The School Paper content is unashamedly Australian, recounting the exploits and tragedies of explorers, sympathetically depicting the lives and cultures of pre-settlement Aborigines and general items of interest intended to encourage a catholic appreciation of the ways the world then worked, from the best time to plant rose cuttings to warnings against cruel April Fool pranks and the Latin roots of common words. Below is a paragraph, selected at random, describing the union movement and origins of the eight-hour day.

sp excerpt II

The writing is clear and straightforward, the grammar impeccable, the information conveyed a valuable contribution to the sum of knowledge it was expected children would take with them into the workforce and adult society.

Now let us examine writing of a different sort.

Below, one of the recommendations from the latest Gonski exercise in fixing what the document’s executive summary describes as children “falling short of achieving the full learning potential of which they are capable”. Put bluntly, that translates as a lavishly funded education system producing school leavers who are unable to read, comprehend and calculate, let alone appreciate their country’s history and social evolution.

Selected at random, Recommendation 23 from Gonski, The Sequel:

Establish an independent institution to coordinate the strategic development of a national research and evidence base through the sourcing and generating of research, and the synthesising and promotion of educational evidence that can be easily accessed and implemented to improve student outcomes

Rudely translated, the above is a plea to finance and install yet more jargon-sprouting gargoyles atop the crumbling edifice of Australian education. One guesses the writer would not have been offered a job producing articles for the 1911 School Paper.
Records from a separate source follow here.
- [[Ascorbic Acid co-treated with the compound co-treated with XAV939 co-treated with BMP4 protein co-treated with FGF1 protein co-treated with WNT3A protein co-treated with HGF protein] co-treated with [INHBA protein binds to INHBA protein]] results in decreased expression of FOXD3 mRNA (PMID 34480604)
- [[Ascorbic Acid co-treated with the compound co-treated with XAV939 co-treated with BMP4 protein co-treated with FGF1 protein co-treated with WNT3A protein co-treated with HGF protein] co-treated with [INHBA protein binds to INHBA protein]] results in decreased expression of FOXG1 mRNA (PMID 34480604)
- [[Ascorbic Acid co-treated with the compound co-treated with XAV939 co-treated with BMP4 protein co-treated with FGF1 protein co-treated with WNT3A protein co-treated with HGF protein] co-treated with [INHBA protein binds to INHBA protein]] results in decreased expression of GSTP1 mRNA (PMID 34480604)
- [[Ascorbic Acid co-treated with the compound co-treated with XAV939 co-treated with BMP4 protein co-treated with FGF1 protein co-treated with WNT3A protein co-treated with HGF protein] co-treated with [INHBA protein binds to INHBA protein]] results in decreased expression of H2BC14 mRNA (PMID 34480604)
- [[Ascorbic Acid co-treated with the compound co-treated with XAV939 co-treated with BMP4 protein co-treated with FGF1 protein co-treated with WNT3A protein co-treated with HGF protein] co-treated with [INHBA protein binds to INHBA protein]] results in decreased expression of HES5 mRNA (PMID 34480604)
- [[Ascorbic Acid co-treated with the compound co-treated with XAV939 co-treated with BMP4 protein co-treated with FGF1 protein co-treated with WNT3A protein co-treated with HGF protein] co-treated with [INHBA protein binds to INHBA protein]] results in decreased expression of KEAP1 mRNA (PMID 34480604)
- [[Ascorbic Acid co-treated with the compound co-treated with XAV939 co-treated with BMP4 protein co-treated with FGF1 protein co-treated with WNT3A protein co-treated with HGF protein] co-treated with [INHBA protein binds to INHBA protein]] results in decreased expression of LCK mRNA (PMID 34480604)
- [[Ascorbic Acid co-treated with the compound co-treated with XAV939 co-treated with BMP4 protein co-treated with FGF1 protein co-treated with WNT3A protein co-treated with HGF protein] co-treated with [INHBA protein binds to INHBA protein]] results in decreased expression of MAFG mRNA (PMID 34480604)
- [[Ascorbic Acid co-treated with the compound co-treated with XAV939 co-treated with BMP4 protein co-treated with FGF1 protein co-treated with WNT3A protein co-treated with HGF protein] co-treated with [INHBA protein binds to INHBA protein]] results in decreased expression of OLIG2 mRNA (PMID 34480604)
- [[Ascorbic Acid co-treated with the compound co-treated with XAV939 co-treated with BMP4 protein co-treated with FGF1 protein co-treated with WNT3A protein co-treated with HGF protein] co-treated with [INHBA protein binds to INHBA protein]] results in decreased expression of OTX2 mRNA (PMID 34480604)
- [[Ascorbic Acid co-treated with the compound co-treated with XAV939 co-treated with BMP4 protein co-treated with FGF1 protein co-treated with WNT3A protein co-treated with HGF protein] co-treated with [INHBA protein binds to INHBA protein]] results in decreased expression of POU5F1 mRNA (PMID 34480604)
- [[Ascorbic Acid co-treated with the compound co-treated with XAV939 co-treated with BMP4 protein co-treated with FGF1 protein co-treated with WNT3A protein co-treated with HGF protein] co-treated with [INHBA protein binds to INHBA protein]] results in decreased expression of SFRP2 mRNA (PMID 34480604)
- [[Ascorbic Acid co-treated with the compound co-treated with XAV939 co-treated with BMP4 protein co-treated with FGF1 protein co-treated with WNT3A protein co-treated with HGF protein] co-treated with [INHBA protein binds to INHBA protein]] results in decreased expression of SH3BP5 mRNA (PMID 34480604)
- [[Ascorbic Acid co-treated with the compound co-treated with XAV939 co-treated with BMP4 protein co-treated with FGF1 protein co-treated with WNT3A protein co-treated with HGF protein] co-treated with [INHBA protein binds to INHBA protein]] results in decreased expression of SOX1 mRNA (PMID 34480604)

As to what educational authorities regard as worthwhile reading material for Australian children, digest the passage excerpted below. It is from the Fartimus Maximus books which Victoria’s premier, Daniel Andrews, extols as just the thing for honing the minds of modern third-graders in what the state’s licence plates proclaim as “the education state“. He also recommends lots more books his education advisers think are just the shot. By way of background, the books’ young hero, whose chronic flatulence is the series’ sole and sustaining theme, is called upon to deliver a eulogy at his grandfather’s funeral:

He had written a speech the night before, but as he reached for it in his pocket he heard himself say, “What am I doing? He wouldn’t want this. There’s only one thing I can do.”

Jack took the microphone out of its stand and pointed it towards his butt.
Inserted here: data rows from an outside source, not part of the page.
Organism: Homo sapiens
EC: 2.1.1.205
Location: Cytoplasmic
General function: Involved in methyltransferase activity
Specific function: Methylates the 2'-O-ribose of nucleotides at positions 32 and 34 of the tRNA anticodon loop of substrate tRNAs (By similarity).
Domains: FtsJ (PF01728)

Reactions:
S-Adenosylmethionine + cytidine(32)/guanosine(34) in tRNA = S-Adenosylhomocysteine + 2'-O-methylcytidine(32)/2'-O-methylguanosine(34) in tRNA (experimental data)

Associated metabolites:
S-Adenosylmethionine; S-Adenosylhomocysteine; 2'-O-Methylcytidine

Gene Ontology:
Biological process: RNA methylation; rRNA processing
Function: catalytic activity; binding; transferase activity, transferring one-carbon groups; transferase activity; nucleic acid binding; methyltransferase activity
Molecular function: methyltransferase activity
Process: methylation; metabolic process; cellular metabolic process; rrna methylation; rrna modification; rrna processing; rrna metabolic process; one-carbon metabolic process; ncrna metabolic process; rna metabolic process; cellular macromolecule metabolic process; macromolecule metabolic process

References:
PMID 14702039, PMID 15489334, PMID 19413330, PMID 15772651, PMID 15162322

Protein: Putative tRNA (cytidine(32)/guanosine(34)-2'-O)-methyltransferase (gene FTSJ1, UniProt Q9UET6, HMDBP09030, locus Xp11.23); also called Protein ftsJ homolog 1, rRNA (uridine-2'-O-)-methyltransferase, 2'-O-ribose RNA methyltransferase TRM7 homolog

You can guess what happened next.

BBBRRRRRRRPPPPPPPP!!!!!!

Everyone gasped in horror – especially the priest. “What do you think you’re doing?” he growled.

“Well,” said Jack with a grin, “it’s better out than in.”

Need anything more be said about the sorry descent of Australian education, the culpability of those who oversee it and the reason, as the Gonski crew would have it, that our kids are falling ever further behind?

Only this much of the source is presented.